Problem - Each entry must be copied exactly, without omission.

Data to examine -
--

Set: CPC017 ASC 24H-trichostatin a-10.0
Species: Homo sapiens
Database: Enrichr library LINCS L1000 Chem Pert
Set type: genes differentially expressed after treatment with a drug or compound
Resource: https://clue.io/

Up-regulated or higher (205):
ABCD1, ACAT2, ACOT9, ADCY9, AGFG1, AGPAT1, AHNAK, AK2, AKT1, ALDH3A1, ALDH7A1, ALMS1, ALPI, ANGPTL2, ANXA11, ANXA9, AOX1, AP1M2, APAF1, APBB2, APLNR, APMAP, APOE, AQP1, ARF3,
ARG2, ARHGAP11A, ARHGAP33, ARHGAP35, ARHGAP6, ARID1A, ARID5B, ARL4C, ARNT, ARRB2, ASS1, ATF1, ATF7IP, ATMIN, ATP6V0A2, ATXN1, ATXN2L, BAP1, BCL7B, BCL7C, BHMT2, BICC1, BMP15, C1QA, C1QB,
C6orf62, C9ORF38, CA12, CACNA1D, CACNA1I, CALM1, CAMK2B, CARMIL1, CASKIN2, CBX1, CCDC22, CCNA1, CCND2, CDC14B, CDC25A, CDK10, CDKN2D, CDV3, CHCHD7, CLDN7, CLEC16A, CLP1, CMPK1, CNOT4, COL1A1,
COPS7B, COPS8, CORO1A, CPNE3, CREBL2, CRLF3, CRYGC, CST8, CTAG2, CTNNA1, CYP27A1, DAG1, DHRS12, DHRS7, DHRS9, DKK3, DNAJC15, DNASE1L3, DNPH1, DPT, DPY19L2P2, DR1, DRD3, DRG1, EI24,
EMC7, EN1, ENPP1, EPB41L1, EPS8L1, ERN1, FAM117A, FAM50B, FAS, FBL, FBXO24, FCER1G, FCGR2C, FCN1, FGF12, FKBP3, FKBP6, FLAD1, FMO2, FOXC2, GALR2, GAR1, GHR, GLIPR1, GNAS,
GOLGA1, GOLGB1, GRIN1, GRK6, GSC2, GSTA4, GTF2E2, HAB1, HERC6, HLA-DRA, HLTF, HMOX2, HNRNPH2, HNRNPH3, HNRNPL, HOXA11, HSPH1, HUNK, HUS1, IGHA1, IGHM, IL6ST, INPP1, IPO13, IQGAP1,
ITCH, ITGA8, KCNK10, KDM6A, KIF18B, KIR3DL1, KLF3, KLF9, KNOP1, KRIT1, LDLRAP1, MAP3K4, MELK, MFF, MIF, MINDY1, MTERF3, MTF2, NAXD, NFIB, NFKB2, NOTCH1, NSUN6, NT5DC2, NUDCD3,
NUDT21, NUP62, PHKB, PLEKHJ1, PLXND1, PNP, PPP1R3D, PROS1, PSME2, PTK2B, PTPRF, RAB3GAP2, RAD50, RASA1, RETREG2, SIRAL2, SLC14A2, SLC25A4, SLC35F6, SMC1A, SPAG7, TAF1A, TAF9B, TCP10L3, TEDC2,
TMEM230, TNFRSF4, TOR1A, UGGT1, ZNF586

Down-regulated or lower (252):
COA1, EYA2, ZNF10, CASKIN2, DICER1, DMAC2L, ADSL, BFAR, NRXN1, CLN3, ASGR1, JPT2, BPHL, ID4, IGFBP1, TCF12, SH3BP5, TCERG1, NUP133, BAD, CALY, CLEC4M, FASTKD1, MFSD1, KNG1,
DPYSL4, NPRL3, DDX49, PAK4, POLD4, CPA2, OGT, BRD4, PTGDR, AURKA, DENR, AGER, C6orf62, SHB, CCDC81, CD81, CD247, BABAM2, ZXDC, FAM131B, CHRNG, APRT, IFT81, EIF5B, STAT5B,
LINC01565, ATP2A3, EIF4G1, H3C8, TMEM258, CDC14B, MMP1, CCKAR, AUP1, CFLAR, SNHG20, BTNL2, NAV2, PPP2R5D, ATP6V1E1, PPAN, ZWILCH, HLA-DMA, IQGAP1, BTBD3, DCK, ATP6V0E1, BUB1, HPCAL4, DDX43,
ZNF821, ARHGAP25, PPP1CA, SLF2, IL1A, AKR1A1, CTSE, DSP, TOX4, BBS10, ASPN, NPHP4, C2, GNAO1, ARB2A, KIFC3, BMP4, ALX3, PDZK1, ADD3, PREPL, ALMS1, RITA1, CCT8L2, FZD1,
EPRS1, ZSCAN18, ACVR1, KRT4, FASTKD2, EP300, TOP2A, DYNC1LI2, TBL1Y, GLOD4, CXXC1, ING1, CR2, UTP25, HOXA6, ADCY2, INF2, TBC1D16, BHLHE40, BICD2, CAPZB, CAMK2G, DAXX, ATRX, EPHB1,
IL6, MEP1A, BAZ2A, ADAMTS6, CEP76, CLU, ELP1, DNAH9, NRF1, CEP43, ALG12, ARL3, APOC4, FAM53B, DYNC2LI1, ATXN3, BLCAP, GABPA, MVB12B, KNL1, ZC2HC1C, NPBWR2, ARL4A, VENTXP1, HSD17B11,
ITPR3, DUSP4, ERGIC3, C1orf56, IKBKB, BMP3, CHD7, RECK, PMM2, RNMT, DPYSL3, NPRL2, MNAT1, ATRAID, CD52, ELK4, IGFBP2, IFNA14, PSTPIP1, APC2, ARHGAP33, CCZ1, MYL9, GINS1, ANKRD2,
ZSCAN2, MMP2, KLC2, RFX5, PRKAR1B, ABCC6, DGCR6L, COX7C, AASDHPPT, ID3, FOXG1, DCAF7, DLEC1, ALOX5AP, USP14, ILK, PTH, CROCCP3, CRTC1, CYTH1, IFRD1, ASGR2, ANP32A, TUBB6, ABCF2,
ICAM3, CUL4B, GM2A, TIMM17B, GFAP, AP3S2, HDAC6, H3C3, CD40, FRMPD4, GNAT1, HOXD12, ATF4, EIF3M, APOBEC3G, EFCAB14, GLRX5, ADRB3, C2CD2, LAMP5, CA4, ADAMTS8, CYP1A1, DDX3X, HAX1,
OXSM, NUCB2, ASAP3, HINT1, NTRK2, ART3, TCF7, DUS1L, FOXM1, ATMIN, IFNA2, GABRR2, AKT3, SLC25A46, IL22RA1, FKBP1A, GJB5, ACO2, APOBEC3A, CYP2A7P1, GRM4, OR1A2, HBB, BCR, BOP1,
CAD, ANK2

--

Written solution -
Set: CPC017 ASC 24H-trichostatin a-10.0
Species: Homo sapiens
Database: Enrichr library LINCS L1000 Chem Pert
Set type: genes differentially expressed after treatment with a drug or compound
Resource: https://clue.io/

Up-regulated or higher (205):
ABCD1, ACAT2, ACOT9, ADCY9, AGFG1, AGPAT1, AHNAK, AK2, AKT1, ALDH3A1, ALDH7A1, ALMS1, ALPI, ANGPTL2, ANXA11, ANXA9, AOX1, AP1M2, APAF1, APBB2, APLNR, APMAP, APOE, AQP1, ARF3,
ARG2, ARHGAP11A, ARHGAP33, ARHGAP35, ARHGAP6, ARID1A, ARID5B, ARL4C, ARNT, ARRB2, ASS1, ATF1, ATF7IP, ATMIN, ATP6V0A2, ATXN1, ATXN2L, BAP1, BCL7B, BCL7C, BHMT2, BICC1, BMP15, C1QA, C1QB,
C6orf62, C9ORF38, CA12, CACNA1D, CACNA1I, CALM1, CAMK2B, CARMIL1, CASKIN2, CBX1, CCDC22, CCNA1, CCND2, CDC14B, CDC25A, CDK10, CDKN2D, CDV3, CHCHD7, CLDN7, CLEC16A, CLP1, CMPK1, CNOT4, COL1A1,
COPS7B, COPS8, CORO1A, CPNE3, CREBL2, CRLF3, CRYGC, CST8, CTAG2, CTNNA1, CYP27A1, DAG1, DHRS12, DHRS7, DHRS9, DKK3, DNAJC15, DNASE1L3, DNPH1, DPT, DPY19L2P2, DR1, DRD3, DRG1, EI24,
EMC7, EN1, ENPP1, EPB41L1, EPS8L1, ERN1, FAM117A, FAM50B, FAS, FBL, FBXO24, FCER1G, FCGR2C, FCN1, FGF12, FKBP3, FKBP6, FLAD1, FMO2, FOXC2, GALR2, GAR1, GHR, GLIPR1, GNAS,
GOLGA1, GOLGB1, GRIN1, GRK6, GSC2, GSTA4, GTF2E2, HAB1, HERC6, HLA-DRA, HLTF, HMOX2, HNRNPH2, HNRNPH3, HNRNPL, HOXA11, HSPH1, HUNK, HUS1, IGHA1, IGHM, IL6ST, INPP1, IPO13, IQGAP1,
ITCH, ITGA8, KCNK10, KDM6A, KIF18B, KIR3DL1, KLF3, KLF9, KNOP1, KRIT1, LDLRAP1, MAP3K4, MELK, MFF, MIF, MINDY1, MTERF3, MTF2, NAXD, NFIB, NFKB2, NOTCH1, NSUN6, NT5DC2, NUDCD3,
NUDT21, NUP62, PHKB, PLEKHJ1, PLXND1, PNP, PPP1R3D, PROS1, PSME2, PTK2B, PTPRF, RAB3GAP2, RAD50, RASA1, RETREG2, SIRAL2, SLC14A2, SLC25A4, SLC35F6, SMC1A, SPAG7, TAF1A, TAF9B, TCP10L3, TEDC2,
TMEM230, TNFRSF4, TOR1A, UGGT1, ZNF586

Down-regulated or lower (252):
COA1, EYA2, ZNF10, CASKIN2, DICER1, DMAC2L, ADSL, BFAR, NRXN1, CLN3, ASGR1, JPT2, BPHL, ID4, IGFBP1, TCF12, SH3BP5, TCERG1, NUP133, BAD, CALY, CLEC4M, FASTKD1, MFSD1, KNG1,
DPYSL4, NPRL3, DDX49, PAK4, POLD4, CPA2, OGT, BRD4, PTGDR, AURKA, DENR, AGER, C6orf62, SHB, CCDC81, CD81, CD247, BABAM2, ZXDC, FAM131B, CHRNG, APRT, IFT81, EIF5B, STAT5B,
LINC01565, ATP2A3, EIF4G1, H3C8, TMEM258, CDC14B, MMP1, CCKAR, AUP1, CFLAR, SNHG20, BTNL2, NAV2, PPP2R5D, ATP6V1E1, PPAN, ZWILCH, HLA-DMA, IQGAP1, BTBD3, DCK, ATP6V0E1, BUB1, HPCAL4, DDX43,
ZNF821, ARHGAP25, PPP1CA, SLF2, IL1A, AKR1A1, CTSE, DSP, TOX4, BBS10, ASPN, NPHP4, C2, GNAO1, ARB2A, KIFC3, BMP4, ALX3, PDZK1, ADD3, PREPL, ALMS1, RITA1, CCT8L2, FZD1,
EPRS1, ZSCAN18, ACVR1, KRT4, FASTKD2, EP300, TOP2A, DYNC1LI2, TBL1Y, GLOD4, CXXC1, ING1, CR2, UTP25, HOXA6, ADCY2, INF2, TBC1D16, BHLHE40, BICD2, CAPZB, CAMK2G, DAXX, ATRX, EPHB1,
IL6, MEP1A, BAZ2A, ADAMTS6, CEP76, CLU, ELP1, DNAH9, NRF1, CEP43, ALG12, ARL3, APOC4, FAM53B, DYNC2LI1, ATXN3, BLCAP, GABPA, MVB12B, KNL1, ZC2HC1C, NPBWR2, ARL4A, VENTXP1, HSD17B11,
ITPR3, DUSP4, ERGIC3, C1orf56, IKBKB, BMP3, CHD7, RECK, PMM2, RNMT, DPYSL3, NPRL2, MNAT1, ATRAID, CD52, ELK4, IGFBP2, IFNA14, PSTPIP1, APC2, ARHGAP33, CCZ1, MYL9, GINS1, ANKRD2,
ZSCAN2, MMP2, KLC2, RFX5, PRKAR1B, ABCC6, DGCR6L, COX7C, AASDHPPT, ID3, FOXG1, DCAF7, DLEC1, ALOX5AP, USP14, ILK, PTH, CROCCP3, CRTC1, CYTH1, IFRD1, ASGR2, ANP32A, TUBB6, ABCF2,
ICAM3, CUL4B, GM2A, TIMM17B, GFAP, AP3S2, HDAC6, H3C3, CD40, FRMPD4, GNAT1, HOXD12, ATF4, EIF3M, APOBEC3G, EFCAB14, GLRX5, ADRB3, C2CD2, LAMP5, CA4, ADAMTS8, CYP1A1, DDX3X, HAX1,
OXSM, NUCB2, ASAP3, HINT1, NTRK2, ART3, TCF7, DUS1L, FOXM1, ATMIN, IFNA2, GABRR2, AKT3, SLC25A46, IL22RA1, FKBP1A, GJB5, ACO2, APOBEC3A, CYP2A7P1, GRM4, OR1A2, HBB, BCR, BOP1,
CAD, ANK2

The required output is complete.